D’Augereau, Napoléon dicte à Las Cases un portrait peu flatteur : « Sa taille, ses manières, ses paroles lui donnaient l’air d’un bravache, ce qu’il était bien loin d’être du reste, quand une fois il se trouva gorgé d’honneurs et de richesses, lesquelles d’ailleurs il s’adjugeait de toutes mains et de toutes manières. » Las Cases ajoute que Napoléon remarquait pourtant à la décharge du maréchal : « C’est Augereau surtout qui décida de la journée de Castiglione, et, quelques torts que l’Empereur eût à lui reprocher par la suite, le souvenir de ce grand service national lui demeura constamment présent et triompha de tout. »
Fils d’un domestique et d’une fruitière du faubourg Saint-Marceau, il fut prévôt d’armes aux carabiniers napolitains après avoir servi dans l’armée prussienne et combattu Turcs et Autrichiens.

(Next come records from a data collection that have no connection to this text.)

Organism: Homo sapiens
Source: Enrichr
Each entry lists genes mapped to variants associated with a trait.

Maximum frequency of taking cannabis 20454: PTPRU, LMX1B, WLS, PABPC4L
Maximum heart rate during fitness test 6033 raw: APBB1IP, RABEP1, KIAA1755, CACNA1C, CCDC141
Maximum workload during fitness test 6032 raw: RBL1, HLCS, TYRP1, TNXB, SLITRK5, CYLC2
Medication beclometasone 20003 1140909786: XKR9, HLA-DQA1, HLA-DRB1
Medication calcipotriol 20003 1140880086: ATAT1, CYP21A2, IRF8, HLA-C, HLA-A, PSORS1C2, ABCF1, HLA-DQA1
Medication candesartan cilexetil 20003 1141156836: WDR72, GADL1, GCLM, PCDH19, CSMD1
Medication carbimazole 20003 1140874866: CHRNA4, TMEM161B, HCG27, CX3CR1, RPP21, CEP128, VWA7, HLA-DQA1
Medication chrondroitin product 20003 1187: PCP4L1, TPST1, AHRR
Medication diprobase cream 20003 1140878226: THEM4, SLC6A15, KCNK1, ADGRL3
Medication doxazosin 20003 1140879778: LSP1, CASZ1, AGBL1, RXFP2, VSTM2A, EPHA4
Medication fenofibrate 20003 1140861954: CTDSPL2, BUD13, CD99L2, FADS2
Medication fludrocortisone 20003 1140884672: NOTCH4, GABBR1, HCG27, RPP21, HLA-DOB, BACH2, LY6G6F, CNTLN
Medication folic acid product 20003 1140870422: HLA-DRB5, TNXB, RING1, HLA-C, HLA-DQA1
Medication lipitor 20003 1141146138: GIGYF2, SNX2, APOE, CELSR2, ZPR1, RNF4
Medication nicorandil 20003 1140910766: PACRG, CDKN2B, DMD, SGO1, LPA
Medication quinine 20003 1140874420: KLHL13, MUSK, DMAC1, CHD1
Medication ramipril 20003 1140860806: ARHGAP42, CYP1A2, LPXN, LPA, SLC9B1, SOX6
Medication salbutamol 20003 1140881856: EMSY, FOXF1, SLAMF8, CNTN4, ZNF23, MAFB, HLA-DQA1
Medication sodium warfarin 20003 1140910832: IL40, DTX1, MTRNR2L8
Meniscus derangement M13 MENISCUSDERANGEMENTS: HNRNPM, UQCC1, GDF5, CWH43, NID2
Mental and behavioural disorders V MENTAL BEHAV: COQ2, NCAPG2, LSAMP, CSMD1, UGT1A8
More confident than usual in irritable state 20548 8: GABRA2, HEY1, FETUB, GATA3
More talkative than usual in irritable state 20548 1: CPNE9, PTH, NSMCE2, TNNI3K, CALN1
Neck/shoulder pain in last month 6159 3: ATXN1L, TNPO1, CA10, CDH12, TBC1D14, GPR75-ASB3, CNTNAP5
Needed less sleep than usual in irritable state 20548 5: TRIO, GALR1, CMIP, LRRC4C
Nerve/nerve root and plexus disorders G6 NERPLEX: ADAMTS17, COLEC12, PNPT1, CBX6, KCTD1, SMAD6, R3HCC1L, ADAMTS10
Never/rarely have milk 1418 6: GNA14, DARS1, INVS, GRIA1, LRRTM4
Never/rarely use spread 1428 0: SH3PXD2B, CSDC2, MC4R, UBE2E3
Never an alcohol drinker 20117 0: CD163L1, AKAIN1, PDYN
Never had known person concerned about alcohol consumption 20405 0: TMEM244, ODF2L, CNTN6, CTBP2, ADH1B, LINC01098
None of the above (1) in mother 20110 100: FES, APOE, GIP, ZNF831
None of the above (2) in father 20107 101: MYEOV, SOX13, HOXB13, LRRC53, POU5F1B
None of the above physical activity in last 4 wks 6164 100: FOXP1, DAGLA, PENK, CADM2, RHOJ, SKIDA1, CD248
Noninfectious colitis NAS COLITNONINFNAS: PSMD7, SEMG1, NFAM1, ENO4
Not formally detained 41215 0: GNG7, BORCS6, ANXA10
Not working retired 22660 108: GRIN3A, ZNF133, PSMD7, CITED2, FBXO25, CSMD1
Number of attempts 4291: NWD2, CPEB1, ABT1, ARRDC4, ST3GAL6, SLC39A8, OR12D3
Number of cigarettes currently smoked daily 3456: HYKK, CHRNA3, CHRNB4, CYP2A6
Number of cigarettes previously smoked daily 2887: CHRNB3, CHRNA4, CYP2A6, CHRNA5, FAM163B, C12orf75, ARHGEF6, H2BC6
Number of night shifts worked monthly during mixed shift periods 22643 raw: NTRK2, CTNNA2, VAT1L, UBE2A, GPR50, KCTD8

Collection: UK Biobank GWAS v1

La Révolution fit de lui un garde national, un volontaire, un capitaine de hussards, un lieutenant colonel en Vendée, un général de division à l’armée des Pyrénées orientales. Passé à l’armée d’Italie en 1795, il est à Montenotte, Millesimo, Lodi, s’empare de Peschiera, reprend Brescia et s’illustre surtout le 3 août 1796 à Castiglione. Il combat à nouveau brillamment à Arcole. Aussi, le 17 février 1797, est-il envoyé à Paris au Directoire pour y présenter les drapeaux pris à Mantoue. De retour en Italie, il quitte à nouveau la péninsule à la demande du Directoire et sur désignation de Bonaparte pour prendre le commandement de la division militaire de Paris et effectuer le coup d’État du 18 Fructidor.
Général en chef de Sambre-et-Meuse et de Rhin-et-Moselle à la place de Hoche, puis commandant militaire à Perpignan, il se fit élire député de la Haute-Garonne au conseil des Cinq-Cents. Hostile au coup d’État de Brumaire, il se rallie pourtant au Consulat et exerce divers commandements en Hollande, comme commandant de l’armée de Batavie. Maréchal d’Empire le 19 mai 1804, il reçoit le commandement du 7e corps de la Grande Armée du 30 août 1805 au 14 février 1807; blessé à Eylau, il rentre en France. Le 19 mars 1808, il est fait duc de Castiglione. En Allemagne en 1809, il passe en Espagne pour prendre le commandement de l’armée de Catalogne le 8 février 1810. Rappelé en France, il est chargé, le 4 juillet 1812, du 11e corps de la Grande Armée en Allemagne. A Berlin, en janvier 1813, il combat à Leipzig puis rentre en France. Napoléon lui demande de « reprendre ses bottes et sa résolution de 93 ».
Il a pour mission d’arrêter l’invasion des Alliés dans le Sud-Est. Il est battu à Saint-Georges le 18 mars puis à Limonest le 20 et doit évacuer Lyon.
Déjà son comportement en Allemagne a été loin d’être brillant, et il apparaît désormais indécis et découragé. A-t-il trahi ? Il a eu des contacts avec le prince de Hesse-Hombourg et a lancé le 16 avril 1814 une proclamation prescrivant à ses soldats « la couleur vraiment française » de la cocarde blanche des Bourbons et dénonçant en Napoléon le tyran qui a « immolé des millions de victimes à sa cruelle ambition ». Napoléon, qui le rencontra sur la route de l’île d’Elbe, devait observer : « Depuis longtemps, chez lui, le maréchal n’était plus le soldat ; son courage, ses vertus premières l’avaient élevé très haut hors de la foule ; les honneurs, les dignités, la fortune l’y avaient replongé. » Le défectionnaire de Lyon fit oublier le vainqueur de Castiglione. Nommé par la Restauration gouverneur de la 19e division militaire à Lyon, puis de la 14e à Caen, il fut rayé, lors des Cent-Jours, de la liste des maréchaux. Il assista néanmoins à la cérémonie du Champ de Mai. Ultime reniement. Il fut mis en disponibilité en décembre 1815, et mourut quelques mois plus tard.